* WORK REQUEST: The expected output is each line in the data below that includes the string "coiled".

GIVEN RECORDS Start Marker

Organism: Aegilops umbellulata

Inferred computationally, by protein orthology, from the curated rice pathway; names of forms and residue numbers follow that pathway's proteins.

Steps in order:

1. alpha,alpha-trehalase
Reaction: H2O + alpha,alpha'-trehalose → 2 beta-D-glucose
Location: cytosol
Catalysed by: AeUmb.TA1851.r1.1UG0017960, alpha,alpha-trehalase activity (EC 3.2.1.28)
Where:
  beta-D-glucose = D-glucopyranose
Next: step 2

2. Glucokinase
Reaction: beta-D-glucose + ATP → beta-D-glucose-6-phosphate + ADP + H+
Location: cytosol
Catalysed by: glucokinase, glucokinase activity (EC 2.7.1.2)
Where:
  glucokinase = any of AeUmb.TA1851.r1.3UG0037180, AeUmb.TA1851.r1.1UG0023120, AeUmb.TA1851.r1.2UG0053030

Participating genes (4): AeUmb.TA1851.r1.1UG0017960, AeUmb.TA1851.r1.1UG0023120, AeUmb.TA1851.r1.2UG0053030, AeUmb.TA1851.r1.3UG0037180

These steps make up the pathway: Trehalose degradation II
Plant Reactome R-AUM-1119601; GO: trehalose catabolic process (GO:0005993)

Parent pathway: Carbohydrate metabolism
Vancomycin resistance - Serratia ficaria
KEGG pathway sfj01502
Organism: Serratia ficaria (Prokaryotes > Bacteria > Enterobacteria > Serratia)
Class: Human Diseases > Drug resistance: antimicrobial

[Genes]
  ddpX (SAMEA4384070_2424): D-alanyl-D-alanine dipeptidase [K08641; EC 3.4.13.22]
  ddl (SAMEA4384070_0787): D-alanine--D-alanine ligase [K01921; EC 6.3.2.4]
  ddlA (SAMEA4384070_1429): D-alanine--D-alanine ligase A [K01921; EC 6.3.2.4]
  dadX (SAMEA4384070_2789): Alanine racemase, catabolic [K01775; EC 5.1.1.1]
  alr (SAMEA4384070_4420): Alanine racemase, biosynthetic [K01775; EC 5.1.1.1]
  murF (SAMEA4384070_0781): UDP-N-acetylmuramoyl-tripeptide--D-alanyl-D-alanine ligase [K01929; EC 6.3.2.10]
  mraY (SAMEA4384070_0782): Phospho-N-acetylmuramoyl-pentapeptide-transferase [K01000; EC 2.7.8.13]
  murG (SAMEA4384070_0785): UDP-N-acetylglucosamine--N-acetylmuramyl-(pentapeptide) pyrophosphoryl-undecaprenol N-acetylglucosamine transferase [K02563; EC 2.4.1.227]
si:ch73-335l21.1 (137792106): insulin receptor substrate 1 [K16172]
si:ch211-284e13.4 (137802499): insulin receptor substrate 1 [K16172]
akt1s1 (137786200): proline-rich AKT1 substrate 1 [K16184]
rraga (137802766): Ras-related GTP-binding protein A/B [K16185]
rragca (137781624): Ras-related GTP-binding protein C/D [K16186]
rragcb (137784456): Ras-related GTP-binding protein C/D [K16186]
rragd (137798606): Ras-related GTP-binding protein C/D [K16186]
eif2ak4 (137787684): eukaryotic translation initiation factor 2-alpha kinase 4 [K16196; EC 2.7.11.1]
rb1cc1 (137804532): RB1-inducible coiled-coil protein 1 [K17589]
zfyve1 (137785886): zinc finger FYVE domain-containing protein 1 [K17603]
137787870: zinc finger FYVE domain-containing protein 1 [K17603]
si:ch211-11n16.2 (137790957): zinc finger FYVE domain-containing protein 1 [K17603]
igbp1 (137796711): immunoglobulin-binding protein 1 [K17606]
atg10 (137803960): ubiquitin-like-conjugating enzyme ATG10 [K17888]
atg14 (137802944): beclin 1-associated autophagy-related key regulator [K17889]
atg16l1 (137790232): autophagy-related protein 16-1 [K17890]
atg2b (137788228): autophagy-related protein 2 [K17906]
atg2a (137792952): autophagy-related protein 2 [K17906]
atg9a (137787584): autophagy-related protein 9 [K17907]
atg9b (137804388): autophagy-related protein 9 [K17907]
wipi1 (137781879): autophagy-related protein 18 [K17908]
wipi2 (137786993): autophagy-related protein 18 [K17908]
137789463: autophagy-related protein 18 [K17908]
nbr1a (137789438): next to BRCA1 gene 1 protein [K17987]
nbr1b (137799032): next to BRCA1 gene 1 protein [K17987]
prkcq (137791328): novel protein kinase C theta type [K18052; EC 2.7.11.13]
mtmr4 (137802534): myotubularin-related protein 3/4 [K18082; EC 3.1.3.48, 3.1.3.64, 3.1.3.95]
mtmr3 (137805013): myotubularin-related protein 3/4 [K18082; EC 3.1.3.48, 3.1.3.64, 3.1.3.95]
137795312: myotubularin-related protein 14 [K18086; EC 3.1.3.64, 3.1.3.95]
mtmr14 (137796290): myotubularin-related protein 14 [K18086; EC 3.1.3.64, 3.1.3.95]
rubcn (137793450): run domain Beclin-1 interacting and cysteine-rich containing protein [K19330]
atg101 (137802804): autophagy-related protein 101 [K19730]
optn (137791851): optineurin [K19946]
vps11 (137802722): vacuolar protein sorting-associated protein 11 [K20179]
vps16 (137803540): vacuolar protein sorting-associated protein 16 [K20180]
vps18 (137785891): vacuolar protein sorting-associated protein 18 [K20181]
vps33a (137779235): vacuolar protein sorting-associated protein 33A [K20182]
vps39 (137788031): Vam6/Vps39-like protein vacuolar protein sorting-associated protein 39 [K20183]
vps41 (137788877): vacuolar protein sorting-associated protein 41 [K20184]
deptor (137781336): DEP domain-containing mTOR-interacting protein [K20402]
si:dkeyp-97e7.9 (137796823): DEP domain-containing mTOR-interacting protein [K20402]
atg16l2 (137791084): autophagy-related protein 16-2 [K20868]
supt20h (137802591): transcription factor SPT20 homolog [K21245]
nrbf2b (137789824): nuclear receptor-binding factor 2 [K21246]
si:ch211-260e23.9 (137785971): tumor protein p53-inducible nuclear protein 2 [K21247]
tp53inp2b (137801085): tumor protein p53-inducible nuclear protein 2 [K21247]
vmp1 (137791172): vacuole membrane protein 1 [K21248]
137803003: vacuole membrane protein 1 [K21248]
uvrag (137802914): UV radiation resistance-associated gene protein [K21249]
tax1bp1b (137780892): Tax1-binding protein 1 [K21347]
tax1bp1a (137784613): Tax1-binding protein 1 [K21347]
calcoco2 (137789840): calcium-binding and coiled-coil domain-containing protein 2 [K21348]
ulk1a (137779180): serine/threonine-protein kinase ULK1 [K21357; EC 2.7.11.1]
ulk1b (137783677): serine/threonine-protein kinase ULK1 [K21357; EC 2.7.11.1]
wdfy3 (137804981): WD repeat and FYVE domain-containing protein 3 [K22262]
wdr45 (137784300): WD repeat-containing protein 45 [K22991]
wdr45b (137789994): WD repeat-containing protein 45 [K22991]
plekhm1 (137790012): pleckstrin homology domain-containing family M member 1 [K23282]
c9orf72 (137787414): guanine nucleotide exchange protein C9orf72 [K23609]
wdr41 (137783469): WD repeat-containing protein 41 [K23610]
smcr8a (137786376): guanine nucleotide exchange protein SMCR8 [K23611]
smcr8b (137793359): guanine nucleotide exchange protein SMCR8 [K23611]
epg5 (137805305): ectopic P granules protein 5 [K23883]

This pathway is Autophagy - animal - Clinocottus analis (woolly sculpin).
KEGG pathway cana04140
Class: Cellular Processes > Transport and catabolism

Autophagy (or macroautophagy) is a cellular catabolic pathway involving in protein degradation, organelle turnover, and non-selective breakdown of cytoplasmic components, which is evolutionarily conserved among eukaryotes and exquisitely regulated. This progress initiates with production of the autophagosome, a double-membrane intracellular structure of reticular origin that engulfs cytoplasmic contents and ultimately fuses with lysosomes for cargo degradation. Autophagy is regulated in response to extra- or intracellular stress and signals such as starvation, growth factor deprivation and ER stress. Constitutive level of autophagy plays an important role in cellular homeostasis and maintains quality control of essential cellular components.
One subsystem of Mouse-GEM, a genome-scale metabolic model of Mus musculus, version 2.1.0: 103 reactions and 106 genes.

1. Phosphatidate Cytidylyltransferase, EC 2.7.7.41
   CTP + H+ + phosphatidate-LD-PI pool => CDP-diacylglycerol-LD-PI pool + PPi  (mitochondria)
   Genes: Cds2 or Cds1

2. Diacylglycerol Phosphate Kinase (Homo Sapiens), EC 2.7.1.107
   1,2-diacylglycerol-LD-TAG pool + ATP <=> ADP + H+ + phosphatidate-LD-TAG pool  (nucleus)
   Genes: Dgkz or Dgki

3. ATP:glycerol 3-phosphotransferase, EC 2.7.1.30
   ATP + glycerol => ADP + H+ + sn-glycerol-3-phosphate  (mitochondria)
   Genes: Gk5 or Gk2 or Gk
   Evidence: PMID 6316940

4. acyl-CoA:sn-glycerol-3-phosphate 1-O-acyltransferase, EC 2.3.1.15
   sn-glycerol-3-phosphate + acyl-CoA pool => CoA + 1-acylglycerol-3P pool  (mitochondria)
   Genes: Gpam or Gpat3 or Gpat4 or Gpat2
   Evidence: PMID 12573444, 17170135, 17389595

5. acyl-CoA:1-acyl-sn-glycerol-3-phosphate 2-O-acyltransferase, EC 2.3.1.51
   1-acylglycerol-3P pool + acyl-CoA pool => CoA + phosphatidate-CL pool  (mitochondria)
   Genes: Abhd5 or Agpat4 or Mboat2 or Agpat5 or Agpat3 or Agpat2 or Mboat1 or Lclat1 or Agpat1
   Evidence: PMID 16620771

6. phosphatidate cytidylyltransferase (CTP), EC 2.7.7.41
   CTP + H+ + phosphatidate-CL pool => CDP-diacylglycerol-CL pool + PPi  (mitochondria)
   Genes: Cds2 or Cds1
   Evidence: PMID 1330695, 9115637

7. phosphatidylglycerophosphate synthase (CDP-diacylglycerol-CL pool), EC 2.7.8.5
   CDP-diacylglycerol-CL pool + sn-glycerol-3-phosphate => CMP + H+ + PGP-CL pool  (mitochondria)
   Genes: Pgs1
   Evidence: PMID 10799718, 12531542, 566612

8. phosphatidylglycerophosphatase (PGP-CL pool), EC 3.1.3.27
   H2O + PGP-CL pool => PG-CL pool + Pi  (mitochondria)
   Evidence: PMID 10799718, 12531542, 566612

9. CDP-diacylglycerol:phosphatidylglycerol 3-phosphatidyltransferase, EC 2.7.8.-
   CDP-diacylglycerol-CL pool + PG-CL pool => CL pool + CMP + H+  (mitochondria)
   Genes: Crls1
   Evidence: PMID 10799718, 12531542, 1550861, 566612, 7833797

10. sn-Glycerol-3-phosphate:NAD+ 2-oxidoreductase, EC 1.1.1.8
   DHAP + H+ + NADH => NAD+ + sn-glycerol-3-phosphate  (peroxisome)
   Genes: Gpd1l or Gpd1
   Evidence: PMID 17045662, 7772607

11. CDPglycerol phosphoglycerohydrolase, EC 3.6.1.16
   CDP-glycerol + H2O <=> CMP + 2 H+ + sn-glycerol-3-phosphate  (cytosol)
   Genes: Adprm

12. sn-glycerol-3-phosphate:ubiquinone oxidoreductase, EC 1.1.5.3
   sn-glycerol-3-phosphate [cytosol] + ubiquinone [mitochondria] => DHAP [cytosol] + ubiquinol [mitochondria]
   Genes: Gpd2
   Evidence: PMID 11955283, 2115809, 2923620, 3338458, 340460, 8401296, 8549872, 8579375, 9171333, 9244403, 9559543

13. Alkaline Phosphatase, EC 3.1.3.1
   DHAP + H2O => glycerone + Pi  (cytosol)
   Genes: Alpl or Alpi or Akp3
   Evidence: PMID 3042787

14. sn-Glycerol-3-phosphate:NAD+ 2-oxidoreductase, EC 1.1.1.8
   DHAP + H+ + NADH => NAD+ + sn-glycerol-3-phosphate  (cytosol)
   Genes: Gpd1l or Gpd1
   Evidence: PMID 16460752, 17045662, 7772607

15. Phosphatidyl-CMP: Glycerophosphate Phosphatidyltransferase, EC 2.7.8.11
   CDP-diacylglycerol-CL pool + sn-glycerol-3-phosphate => CMP + H+ + PGP-CL pool  (cytosol)
   Evidence: PMID 10799718

16. Phosphatidylglycerol Phosphate Phosphatase (Homo Sapiens), EC 3.1.3.27
   H2O + PGP-CL pool => PG-CL pool + Pi  (cytosol)
   Genes: Ptpmt1
   Evidence: PMID 10799718

17. Cardiolipin Synthase (Homo Sapiens), EC 2.3.1.21
   CDP-diacylglycerol-CL pool + PG-CL pool => CL pool + CMP + H+  (cytosol)
   Evidence: PMID 10799718

18. acyl-CoA:1-acyl-sn-glycerol-3-phosphate 2-O-acyltransferase, EC 2.3.1.51
   1-acylglycerol-3P pool + acyl-CoA pool => CoA + phosphatidate-LD-PC pool  (cytosol)
   Genes: Abhd5 or Agpat4 or Mboat2 or Agpat5 or Agpat3 or Agpat2 or Mboat1 or Lclat1 or Agpat1
   Evidence: PMID 16620771

19. 1,2-diacyl-sn-glycerol 3-phosphate phosphohydrolase, EC 3.1.3.4
   H2O + phosphatidate-LD-PC pool => 1,2-diacylglycerol-LD-PC pool + Pi  (cytosol)
   Genes: Plpp1 or Lpin2 or Plppr2 or Plppr4 or Plppr3 or Lpin3 or Lpin1 or Plpp2 or Plpp5 or Plpp3 or Plpp4
   Evidence: PMID 8403799, 9370313

20. diacylglycerol cholinephosphotransferase (1,2-diacylglycerol-LD-PC pool), EC 2.7.8.2
   1,2-diacylglycerol-LD-PC pool + CDP-choline => CMP + H+ + PC-LD pool  (cytosol)
   Genes: Chpt1 or Cept1
   Evidence: PMID 3029085, 6295501

21. phosphatidylserine synthase (PC-LD pool), EC 2.7.8.29
   PC-LD pool + serine => choline + PS-LD pool  (cytosol)
   Genes: Ptdss1
   Evidence: PMID 10718344, 10600531

22. ATP:choline phosphotransferase, EC 2.7.1.32
   ATP + choline => ADP + H+ + phosphocholine  (cytosol)
   Genes: Chkb or Chka
   Evidence: PMID 11964179, 1618328, 199433, 9370318

23. CTP:choline-phosphate cytidylyltransferase, EC 2.7.7.15
   CTP + H+ + phosphocholine => CDP-choline + PPi  (cytosol)
   Genes: Pcyt1b or Pcyt1a
   Evidence: PMID 10480912, 2557076, 8385107, 9593753

24. diacylglycerol cholinephosphotransferase (1,2-diacylglycerol-bile-PC pool), EC 2.7.8.2
   1,2-diacylglycerol-bile-PC pool + CDP-choline => bile-PC pool + CMP + H+  (cytosol)
   Genes: Chpt1 or Cept1
   Evidence: PMID 3029085, 6295501

25. Phosphocholine phosphohydrolase, EC 3.1.3.75
   H2O + phosphocholine => choline + Pi  (cytosol)
   Genes: Phospho1

26. Acetyl-CoA:choline O-acetyltransferase, EC 2.3.1.6
   acetyl-CoA + choline => acetylcholine + CoA  (cytosol)
   Genes: Chat

27. Acetylcholine aectylhydrolase, EC 3.1.1.7, 3.1.1.8
   acetylcholine + H2O => acetate + choline + H+  (cytosol)
   Genes: Ache or Bche

28. Phsophatidyl-L-serine carboxy-lyase, EC 4.1.1.65
   H+ + PS-LD pool => CO2 + PE-LD pool  (cytosol)
   Genes: Pisd

29. L-1-phosphatidylethanolamine:L-serine phosphatidyltransferase, EC 2.7.8.29
   PE-LD pool + serine => ethanolamine + PS-LD pool  (cytosol)
   Genes: Ptdss2
   Evidence: PMID 15052332

30. ethanolamine ammonia-lyase (acetaldehyde-forming), EC 4.3.1.7
   ethanolamine => acetaldehyde + H+ + NH3  (cytosol)
Styrene degradation - Kitasatospora setae
KEGG pathway ksk00643
Organism: Kitasatospora setae (Prokaryotes > Bacteria > Actinomycetota > Kitasatospora)
Class: Metabolism > Xenobiotics biodegradation and metabolism

Reactions
- Homogentisate => 4-Maleylacetoacetate. Homogentisate + Oxygen <=> 4-Maleylacetoacetate (R02519, EC 1.13.11.5). Catalysed by homogentisate 1,2-dioxygenase: KSE_61810.
- 4-Fumarylacetoacetate => Fumarate + Acetoacetate. Acetoacetate + Fumarate <=> 4-Fumarylacetoacetate + H2O (R01364, EC 3.7.1.2). Catalysed by fumarylacetoacetase: fah (KSE_61790).
- Acrylamide => Acrylic acid. Acrylic acid + Ammonia <=> Acrylamide + H2O (R05551, EC 3.5.1.4). Catalysed by amidase: KSE_10730.
- 2-Phenylacetamide => Phenylacetic acid. 2-Phenylacetamide + H2O <=> Phenylacetic acid + Ammonia (R02540, EC 3.5.1.4). Catalysed by amidase: KSE_10730.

GIVEN RECORDS End Marker

* PROBLEM SOLUTION:
rb1cc1 (137804532): RB1-inducible coiled-coil protein 1 [K17589]
calcoco2 (137789840): calcium-binding and coiled-coil domain-containing protein 2 [K21348]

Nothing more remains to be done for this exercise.